Eleven years ago, the NHS Liverpool Clinical Commissioning Group announced the closure of one of Liverpool’s hospitals. They chose the Women’s. Campaigners were clear from the start: “Save the Liverpool Women’s Hospital. No closure. No privatisation. No cuts. No merger.” Reorganise the funding structures by all means, we said, but not the hospital. Our babies and mothers, our sick women, deserve the very best.
All of Liverpool’s maternity and women’s health provision sits on this one site. It’s a much-loved hospital, providing specialised care and the daily joy of new babies. The drive to close it comes from a clumsy funding structure, not the needs of women and babies – and wards at the new Liverpool Royal are no equivalent.
The latest Ockenden report, reviewing serious maternity cases across England, has put maternity funding, staffing and organisation back in the national spotlight. The danger is that the outrage gets normalised and blows over, unless a major campaign is built through women’s organisations, unions and community groups. Socialists helped build the NHS and we can help rebuild it too. Our campaign, and others, shows it can be done.
Liverpool Women’s Hospital is the largest maternity hospital in England, possibly Europe, and sits just a mile from the Royal Liverpool Hospital. The local integrated care board (ICB) calls it “isolated” – but it’s only isolated in being a separate legal entity. It’s a maternal medicine centre and tertiary hospital taking complex referrals, with a large new neo-natal unit serving babies from well beyond Liverpool. It also provides fertility treatment, genetics advice and a termination of pregnancy service. It’s loved because it’s a women’s place – about 7,000 babies are born here each year, alongside 52,000 gynaecology appointments.

It does lack some services. New build would cost £350-500m; necessary improvements to the Women’s would cost £6m a year – a far more cost-effective use of money. But like all UK maternity care, it’s chronically underfunded, understaffed, and under constant pressure to cut. Nor is it immune to the racism that damages maternity care, though the deaths of two African women did spark a major anti-racism drive. We’re not a fan club for the hospital – we’re trying to defend and improve it.

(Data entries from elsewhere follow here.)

Mitotic Spindle Checkpoint

Organism: Xenopus tropicalis
Source: Reactome R-XTR-69618; GO: mitotic spindle assembly checkpoint signaling (GO:0007094)

Inferred computationally, by protein orthology, from the curated human pathway; names of forms and residue numbers follow that pathway's proteins.

References, PMID: 14593737, 12360190

Part of: Cell Cycle Checkpoints
Child pathways:
- Amplification of signal from the kinetochores (followed by: Inhibition of the proteolytic activity of APC/C required for the onset of anaphase by mitotic spindle checkpoint components)
- Inhibition of the proteolytic activity of APC/C required for the onset of anaphase by mitotic spindle checkpoint components

Members (sub-pathways included) (85): ahctf1, anapc1, anapc10, anapc11, anapc15, anapc2, anapc4, anapc5, anapc7, aurkb, b9d2, birc5l, bub1, bub1b, bub3, cdc16, cdc20, cdc23, cdc26, cdc27, cdca8, cenpc, cenpe, cenpf, cenph, cenpi, cenpk, cenpl, cenpm, cenpn, cenpo, cenpp, cenps, cenpt, cenpu, clasp1, dsn1, dync1i1, dync1i2, dync1li1, dync1li2, dynll1, ercc6l, incenp, knl1, mad1l1, mad2l1, mapre1, mis12, ndc80, nde1, ndel1, nsl1, nudc, nup107, nup133, nup37, nup43, nup85, nup98, pafah1b1, plk1, pmf1, ppp1cc, ppp2ca, ppp2cb, ppp2r1a, ppp2r1b, ppp2r5a, ppp2r5b, ppp2r5c, ppp2r5e, ranbp2, rangap1, rcc2, rps27, sec13, seh1l, sgo2, ska2, spc25, taok1, xpo1, zw10, zwilch
Complex: Predicted complex GP5-TOMM40
Organism: Homo sapiens
Complex Portal accession: CPX-15313

Components:
- TOMM40 (Mitochondrial import receptor subunit TOM40 homolog, UniProt O96008)
- GP5 (Platelet glycoprotein V, UniProt P40197)

hu.MAP: huMAP3_05956.1
Evidence: machine learning method evidence used in automatic assertion (ECO:0008004)
Chromatin organisation > DNA methylation > RNA-independent DNA methylation > regulatory cofactor (ORTH/VIM)
Eragrostis curvula, MapMan bin assignment (PLAZA 5.0)

Identifier: 12.5.2.3
Parent terms: is a Chromatin organisation > DNA methylation > RNA-independent DNA methylation

Genes assigned to this bin (2):
- EJB05_34547
- EJB05_34798
MDP0000204536 MDP0000516713 MDP0000132431 MDP0000266271 MDP0000134936 MDP0000177865 MDP0000145825 MDP0000265719 MDP0000343354 MDP0000291399 MDP0000149623 MDP0000318500 MDP0000871206 MDP0000186080 MDP0000250248 MDP0000847152 MDP0000283058 MDP0000386073 MDP0000269097 MDP0000398153 MDP0000202827 MDP0000259621 MDP0000248328 MDP0000171951 MDP0000171866
MDP0000183907 MDP0000289400 MDP0000202888 MDP0000082181 MDP0000295251 MDP0000210119 MDP0000319227 MDP0000123632 MDP0000205391 MDP0000697764 MDP0000710259 MDP0000675233 MDP0000571529 MDP0000208233 MDP0000314580 MDP0000147537 MDP0000248094 MDP0000682272 MDP0000286931 MDP0000195859 MDP0000124220 MDP0000140915 MDP0000627073 MDP0000208525 MDP0000202119
MDP0000334013 MDP0000162581 MDP0000058172 MDP0000323911 MDP0000368315 MDP0000206914 MDP0000870056 MDP0000665847 MDP0000345238 MDP0000128854 MDP0000786507 MDP0000448715 MDP0000622972 MDP0000283470 MDP0000323263 MDP0000317225 MDP0000891538 MDP0000284554 MDP0000208667 MDP0000475069 MDP0000189191 MDP0000696952 MDP0000337156 MDP0000631393 MDP0000941162
MDP0000214748 MDP0000665501 MDP0000843362 MDP0000237694 MDP0000119721 MDP0000163360 MDP0000221576 MDP0000195437 MDP0000263725 MDP0000212118 MDP0000791177 MDP0000298312 MDP0000025650 MDP0000257271 MDP0000134965 MDP0000159122 MDP0000285668 MDP0000010249 MDP0000138483 MDP0000269081 MDP0000212172 MDP0000318334 MDP0000204525 MDP0000196003 MDP0000291249
MDP0000917824 MDP0000302311 MDP0000349972 MDP0000878790 MDP0000304945 MDP0000161517 MDP0000254380 MDP0000812854 MDP0000777303 MDP0000927251 MDP0000901900 MDP0000165526 MDP0000574982 MDP0000279713 MDP0000125554 MDP0000451242 MDP0000752654 MDP0000168760 MDP0000337873 MDP0000362758 MDP0000517257 MDP0000290118 MDP0000196394 MDP0000121095 MDP0000179930
MDP0000427366 MDP0000497335 MDP0000136650 MDP0000625155 MDP0000254431 MDP0000156301 MDP0000314739 MDP0000325356 MDP0000231774 MDP0000891639 MDP0000629767 MDP0000305038 MDP0000131465 MDP0000168479 MDP0000296712 MDP0000848515 MDP0000123802 MDP0000487152 MDP0000237761 MDP0000288939 MDP0000286854 MDP0000677842 MDP0000212876 MDP0000140806 MDP0000305547
MDP0000895663 MDP0000173726 MDP0000262020 MDP0000292636 MDP0000178484 MDP0000253715 MDP0000256773 MDP0000215578 MDP0000298967 MDP0000284876 MDP0000494005 MDP0000273410 MDP0000285894 MDP0000950326 MDP0000328960 MDP0000671563 MDP0000270267 MDP0000278144 MDP0000231135 MDP0000217138 MDP0000218935 MDP0000315197 MDP0000821561 MDP0000157044 MDP0000715756
MDP0000318316 MDP0000316176 MDP0000482562 MDP0000739900 MDP0000280476 MDP0000389745 MDP0000228282 MDP0000232591 MDP0000283839 MDP0000172862 MDP0000191767 MDP0000873295 MDP0000925901 MDP0000794913 MDP0000159550 MDP0000168430 MDP0000187568 MDP0000881805 MDP0000173539 MDP0000320628 MDP0000152599 MDP0000192962 MDP0000256573 MDP0000215991 MDP0000311950
Amino acid metabolism > biosynthesis > glutamate family > histidine > histidinol-phosphate aminotransferase
Amborella trichopoda, MapMan bin assignment (PLAZA 5.0)

Identifier: 4.1.1.2.7
Parent terms: is a Amino acid metabolism > biosynthesis > glutamate family > histidine

Genes assigned to this bin (1):
- ATR0152G001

Women have carried the bulk of the burden of austerity for over a decade and this is part of that pattern – a national service used by women, mostly staffed by women, run largely by men and a patriarchal neoliberal government with little respect for either. Staffing can meet guidelines and still be inadequate. Midwives and obstetricians have tried to make themselves heard nationally, with little success. England now has unemployed newly qualified midwives alongside existing staff run off their feet – and Liverpool Women’s Hospital isn’t immune to any of it.
Under national pressure to cut the number and cost of Liverpool’s hospitals, despite the city’s poor health, the ICB proposes moving the most complex cases to the Royal first, then the whole service. But there’s no room at the Royal. Its staff are amazing, but it’s already too small, with long winter crises, corridor care even in summer, boarding in and worse finances than the Women’s.
The Save Liverpool Women’s Campaign now has 91,000 signatures (on paper and online), runs regular city-centre stalls and has held three large demonstrations. We work with local trade unions, support NHS workers’ picket lines and cooperate across the ICB area to defend the NHS. We attend ICB and trust board meetings, read every board paper and ask the hard questions. We’ve distributed thousands of leaflets, run a blog, put up banners and posters across the city and also published a 41-page rebuttal of the ICB’s Case for Change.
The NHS changed the lives of mothers and babies. We must fight to restore, repair and rebuild it – and its much-needed and valued maternity services.